Tiftickjian Law Firm, P.C. Articles Colorado Felony DUI Bill Struggles to Work

Colorado Felony DUI Bill Struggles to Work

Jun. 28, 2017 10:17a

The passing of Colorado’s felony DUI bill in August 2015, which charges anyone arrested for driving under the influence of drugs or alcohol with three previous DUI convictions on their record with a felony, received flack and criticism. Previously, Colorado had been one of a handful of states without a felony DUI bill, charging any DUI conviction regardless of record history as a misdemeanor.

In a statement, Weld County District Attorney Michael Rourke claimed that Colorado’s felony DUI law was a change for good: "Colorado's felony DUI law has absolutely been successful in our eyes. There wasn't enough accountability. This law gives us another tool to go after those who simply refuse to stop drinking and driving. Repeat DUI offenders pose an enormous risk to public safety, but now their poor decisions are leading to appropriate prison sentences."

According toColorado’s department of transportation, more than 26,000 DUI arrests are made annually in Colorado, and more than 150 people are killed in alcohol-related traffic crashes, which makes up more than a third of all traffic deaths in Colorado. For an easy, comprehensive understanding of the consequences of drunk and dangerous driving, read here.

Despite the potential benefits of the felony DUI bill, police officers who must enforce the law may disagree; according toThe Coloradoan, Colorado law enforcement lack the tools or a proper system to correctly investigate and charge someone with a felony, and are instead forced to rely on often incomplete criminal records to make their decisions. For example, the California DUI convictions of a California driver stopped for a DUI in Colorado may not appear in a Colorado police officer’s criminal background check.

“It’s a mess right now. That’s the best way I can describe it as far as trying to figure out criminal histories,” said Fort Collins Police Officer Shane Hasebroock, whose specialization is in DUI detection, of the process last year. “It’s a long process. Each state does it differently. It’s going to take some time.”

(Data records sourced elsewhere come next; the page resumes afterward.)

Interactions and regulation (reference wiring, genes placed by orthology)
Key: -> activation, -| inhibition, => induced expression, =| repressed expression, --- binding, -+- dissociation, ..> indirect effect, -/- lost interaction, ... state change.
Sulfate/Thiosulfate is linked to the complex of Cphy_1829 [cysA] + Cphy_1828 [cysW] + Cphy_1827 [cysU] (relation type not given)
Orthophosphate is linked to the complex of Cphy_1666 [pstB]/Cphy_1670 [pstB]/Cphy_2831 [pstB] + Cphy_1669 [pstA]/Cphy_2832 [pstA] + Cphy_1668 [pstC]/Cphy_2833 [pstC] + Cphy_1667 [pstS]/Cphy_2834 [pstS] (relation type not given)
Orthophosphoric monoester is linked to the complex of Cphy_1449 [phnC] + Cphy_1450 [phnE]/Cphy_1451 [phnE] + Cphy_1448 [phnD] (relation type not given)
Lipopolysaccharide is linked to the complex of Cphy_3546 [wzt] + Cphy_3547 [wzm] (relation type not given)
Sodium cation is linked to the complex of Cphy_0114 [natA] + Cphy_0115 [natB] (relation type not given)
Spermidine/Putrescine is linked to the complex of Cphy_0897 [potA] + Cphy_0896 [potB] + Cphy_0895 [potC] + Cphy_0894 [potD] (relation type not given)
Fe3+ is linked to the complex of Cphy_2144 [afuC] + Cphy_2143 [afuB] + Cphy_2139 [afuA]/Cphy_2142 [afuA] (relation type not given)
Molybdate is linked to the complex of Cphy_1484 [modC] + Cphy_1483 [modB] + Cphy_1482 [modA] (relation type not given)
L-Arginine/L-Lysine/L-Histidine is linked to the complex of Cphy_0847 [artP] + Cphy_0848 [artQ] + Cphy_0849 [artR] (relation type not given)
Maltose/Maltodextrin is linked to Cphy_3611 [msmX] (relation type not given)
Betaine/Choline/L-Proline is linked to the complex of Cphy_0118 [opuA] + Cphy_0119 [opuC] (relation type not given)
Galactose oligosaccharide/Cyclomaltodextrin/Maltodextrin is linked to the complex of Cphy_3611 [msmX] + Cphy_1881 [ganQ]/Cphy_2306 [ganQ]/Cphy_2345 [ganQ] + Cphy_1880 [ganP]/Cphy_2307 [ganP]/Cphy_2346 [ganP] + Cphy_1879 [cycB]/Cphy_2308 [cycB]/Cphy_2347 [cycB] (relation type not given)
L-Valine/L-Leucine/L-Isoleucine is linked to the complex of Cphy_1261 [livF]/Cphy_3532 [livF] + Cphy_1260 [livG]/Cphy_3533 [livG] + Cphy_1259 [livM]/Cphy_3534 [livM] + Cphy_1258 [livH]/Cphy_3535 [livH] + Cphy_1257 [livK]/Cphy_3536 [livK] (relation type not given)
Bacitracin is linked to the complex of Cphy_3332 [braD] + Cphy_3331 [braE] (relation type not given)
Melibiose/Raffinose/Isomaltotriose is linked to the complex of Cphy_3611 [msmX] + Cphy_1531 [msmG]/Cphy_3407 [msmG]/Cphy_3860 [msmG] + Cphy_1530 [msmF]/Cphy_3408 [msmF]/Cphy_3859 [msmF] + Cphy_1013 [msmE] group (Cphy_1013 [msmE], Cphy_1529 [msmE], Cphy_3409 [msmE], Cphy_3858 [msmE]) (relation type not given)
Lactose/L-Arabinose is linked to the complex of Cphy_3588 [lacG] + Cphy_3589 [lacF] + Cphy_3590 [lacE] (relation type not given)
Mannitol/D-Sorbitol is linked to Cphy_3611 [msmX] (relation type not given)
D-Methionine is linked to the complex of Cphy_1230 [metN] + Cphy_1231 [metI] + Cphy_1233 [metQ] (relation type not given)
Sucrose/Maltose/alpha,alpha-Trehalose is linked to Cphy_3611 [msmX] (relation type not given)
Pectate/D-Galacturonate is linked to the complex of Cphy_0621 [togN] + Cphy_0620 [togM] + Cphy_0619 [togB] (relation type not given)
Aldotetraouronic acid is linked to the complex of Cphy_0340 [lplC] group (Cphy_0340 [lplC], Cphy_0394 [lplC], Cphy_0486 [lplC], Cphy_0665 [lplC], Cphy_0696 [lplC], Cphy_0774 [lplC], Cphy_0861 [lplC], Cphy_0930 [lplC], Cphy_1120 [lplC], Cphy_1548 [lplC], Cphy_1710 [lplC], Cphy_1716 [lplC], Cphy_1917 [lplC], Cphy_2191 [lplC], Cphy_2570 [lplC], Cphy_2655 [lplC], Cphy_2731 [lplC], Cphy_3208 [lplC], Cphy_3241 [lplC], Cphy_3568 [lplC]) + Cphy_0339 [lplB] group (Cphy_0339 [lplB], Cphy_0393 [lplB], Cphy_0485 [lplB], Cphy_0664 [lplB], Cphy_0695 [lplB], Cphy_0773 [lplB], Cphy_0860 [lplB], Cphy_0929 [lplB], Cphy_1119 [lplB], Cphy_1547 [lplB], Cphy_1709 [lplB], Cphy_1715 [lplB], Cphy_1916 [lplB], Cphy_2192 [lplB], Cphy_2571 [lplB], Cphy_2656 [lplB], Cphy_2732 [lplB], Cphy_3209 [lplB], Cphy_3242 [lplB], Cphy_3569 [lplB]) + Cphy_0341 [lplA] group (Cphy_0341 [lplA], Cphy_0395 [lplA], Cphy_0487 [lplA], Cphy_0663 [lplA], Cphy_0697 [lplA], Cphy_0775 [lplA], Cphy_0862 [lplA], Cphy_0931 [lplA], Cphy_1118 [lplA], Cphy_1549 [lplA], Cphy_1708 [lplA], Cphy_1717 [lplA], Cphy_1723 [lplA], Cphy_1918 [lplA], Cphy_2193 [lplA], Cphy_2569 [lplA], Cphy_2654 [lplA], Cphy_2733 [lplA], Cphy_3210 [lplA], Cphy_3240 [lplA], Cphy_3570 [lplA]) (relation type not given)
Oligopeptide is linked to the complex of Cphy_1999 [oppF]/Cphy_3104 [oppF] + Cphy_1998 [oppD]/Cphy_3105 [oppD] + Cphy_1997 [oppC]/Cphy_3106 [oppC] + Cphy_1996 [oppB] + Cphy_2000 [oppA]/Cphy_3108 [oppA] (relation type not given)
N-Acetyl-D-glucosamine is linked to the complex of Cphy_0575 [ngcG] + Cphy_0574 [ngcF] + Cphy_0573 [ngcE]/Cphy_1792 [ngcE] (relation type not given)
Cellobiose is linked to the complex of Cphy_3611 [msmX] + Cphy_2464 [cebG] + Cphy_2465 [cebF] + Cphy_2466 [cebE] (relation type not given)
alpha-1,5-L-Arabinobiose/alpha-1,5-L-Arabinotriose/alpha-1,5-L-Arabinotetraose is linked to Cphy_3611 [msmX] (relation type not given)
Chitobiose is linked to Cphy_3611 [msmX] (relation type not given)
D-Glucose/D-Mannose is linked to Cphy_3611 [msmX] (relation type not given)
Adenosine/Inosine/Uridine is linked to the complex of Cphy_0755 [bmpA] group (Cphy_0755 [bmpA], Cphy_0764 [bmpA], Cphy_2034 [bmpA], Cphy_3269 [bmpA]) + Cphy_0758 [nupC] group (Cphy_0758 [nupC], Cphy_0767 [nupC], Cphy_2037 [nupC], Cphy_3266 [nupC]) + Cphy_0756 [nupA] group (Cphy_0756 [nupA], Cphy_0765 [nupA], Cphy_2035 [nupA], Cphy_3268 [nupA]) + Cphy_0757 [nupB] group (Cphy_0757 [nupB], Cphy_0766 [nupB], Cphy_2036 [nupB], Cphy_3267 [nupB]) (relation type not given)
Zinc cation is linked to the complex of Cphy_0439 [znuC]/Cphy_3490 [znuC] + Cphy_0440 [znuB]/Cphy_3489 [znuB] + Cphy_0438 [znuA]/Cphy_3491 [znuA] (relation type not given)
Methyl beta-D-galactoside is linked to the complex of Cphy_2242 [mglA] + Cphy_2241 [mglC] + Cphy_2243 [mglB] (relation type not given)
D-Xylose is linked to Cphy_1584 [xylF] (relation type not given)
AI-2/D-Ribose/D-Xylose is linked to the complex of Cphy_1134 [rbsA] group (Cphy_1134 [rbsA], Cphy_2010 [rbsA], Cphy_3279 [rbsA], Cphy_3280 [rbsA]) + Cphy_1133 [rbsC]/Cphy_2011 [rbsC]/Cphy_3278 [rbsC] + Cphy_1132 [rbsB] group (Cphy_1132 [rbsB], Cphy_1581 [rbsB], Cphy_2009 [rbsB], Cphy_2012 [rbsB], Cphy_2251 [rbsB], Cphy_3277 [rbsB]) (relation type not given)
Cobalt ion is linked to the complex of Cphy_0691 [cbiQ]/Cphy_1383 [cbiQ] + Cphy_0681 [cbiM]/Cphy_1385 [cbiM] + Cphy_0692 [cbiO]/Cphy_1384 [cbiO] + Cphy_1386 [cbiN] (relation type not given)
Nickel is linked to the complex of Cphy_0691 [cbiQ]/Cphy_1383 [cbiQ] + Cphy_0681 [cbiM]/Cphy_1385 [cbiM] + Cphy_0692 [cbiO]/Cphy_1384 [cbiO] (relation type not given)
Biotin is linked to Cphy_3677 [bioY] (relation type not given)
D-Rhamnose is linked to the complex of Cphy_0580 [rhaT] + Cphy_0582 [rhaQ] + Cphy_0581 [rhaP] + Cphy_0583 [rhaS] (relation type not given)
Biotin is linked to the complex of Cphy_3635 [ecfT] + Cphy_3637 [ecfA1] + Cphy_3677 [bioY] + Cphy_3636 [ecfA2] (relation type not given)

According to Sgt. Sara Lynd of Fort Collins Police, officers need a complete record of a suspect’s criminal history, including all their convictions, arrests, and court actions, in order to investigate whether a felony charge is needed. But the lack of a comprehensive, unified criminal history form across all states makes this difficult. They vary by state, and some are better at conveying information in a recognizable and easy-to-understand manner than others, Lynd said.

The lack of a better, more streamlined process has made those eligible for a felony mistakenly charged with a misdemeanor: a problem when dropping a DUI charge from a felony to a misdemeanor is easier than changing a misdemeanor to a felony.

A Denver Post review discovered that sentencing of habitual drunken drivers was inconsistent across the board, with defendants receiving a wide range of types of sentences. In an analysis of 316 sentences made in the felony DUI bill’s first year, it was found that about one in 12 defendants received no incarceration time, while almost 30 percent of cases resulted in a prison sentence, 48 percent included jail time, and nearly 22 percent resulted in time served in halfway houses, jail work-release programs or on probation.

Jay Tiftickjian, a Colorado criminal attorney, criticized the felony DUI bill. He testified against it in front of Colorado legislature, arguing that rehabilitative efforts, not prison time, would solve the root of the problem by helping those with drinking problems.

In an interview with the Coloradoan, he said: “I don’t think the amount of felony DUIs is going to go down at all until we come up with a better way to work on the rehabilitation part of the sentence and not just be concerned with the punishment portion of the sentence.”